ここは国王夫妻の完全なプライベートの空間であり、たとえ大公や公爵であっても許可なく立ち入ることは許されていない。
そんな王宮の最深部に初めて足を踏み入れたミリーナは当然、緊張を隠せなかったのだが、
「そんなに緊張しなくても大丈夫だよ。父上も母上も君の顔が見たいというだけだし、俺だって一緒に隣にいる。もし何か困ったことがあったら、遠慮なく俺を頼ってくれ」
ジェフリー王太子がミリーナの緊張を優しく解きほぐしてくれた。
そしてミリーナはジェフリー王太子にエスコートされるがままに王室専用の食堂へと入室すると、生まれて初めて国王夫妻と面と向かって顔を合わせた。

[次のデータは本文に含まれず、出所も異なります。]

SynGO synapse annotation of Oprd1
Organism: Rattus norvegicus
Type: Gene Ontology causal activity model
Rationale: The paper describes the subcellular localization of delta-type opioid receptors in the axon terminals of the cervical spinal cord. Figure 3 and 5a shows that in axon terminals, immunoreactivity is localized to the membranes and lumen of dense-core vesicles (Fig. 3) at the peripheral portion of the axon terminal, away from the synaptic specialization. Figure 3A shows labelling at segments of the axonal plasma membrane. Figure 3B and 5a show an axon terminal with immunoreactivity located along the dcv and a segment of the plasma membrane. The paper reports that in axon terminals, immunoperoxidase could also be localized to membranes of numerous small clear vesicles.. Experimental description: 'For light and electron microscopy, adult male Sprague-Dawley rats (200&300 gm) were deeply anesthetized with sodium pentobarbital (50 mg/kg i.p.) and perfused through the ascending aorta with 50 ml of 3.75% acrolein...'

Annotated activities:
1. activity of Oprd1 [electron microscopy, immunodetection assay: PMID 7666182]
   occurs in: synaptic vesicle membrane (part of spinal cord) [PMID 7666182]

Gene products: Oprd1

「ローエングリン王国を統べられる偉大なる国王陛下、王妃様、ご機嫌麗しゅうございます。またお初にお目にかかります、私はエクリシア男爵家が娘ミリーナにございます。本日は晩餐の席にご招待を賜りましてまことに恐悦至極にございます」
ミリーナは国王夫妻に対する最上級の儀式礼とともに、丁寧にご挨拶の口上を述べた。
「いや、余の方こそ急に呼び出して済まなかった。よくぞ来てくれたミリーナ。さぁさ、掛けるがよい」
「どうぞお座りになってミリーナ」
ローエングリン国王と王妃からそう促されたミリーナは、
「ありがとうございます国王陛下、王妃様」
お礼の言葉を述べると、使用人が引いた席に美しい所作で腰掛けた。
(自分で言うのもなんですけど、出だしのやり取りはなかなか悪くなかったんじゃないかしら? さっき習っていた通りに最上級の儀式礼もできましたし、おかげで恥をかかなくて済みましたわ)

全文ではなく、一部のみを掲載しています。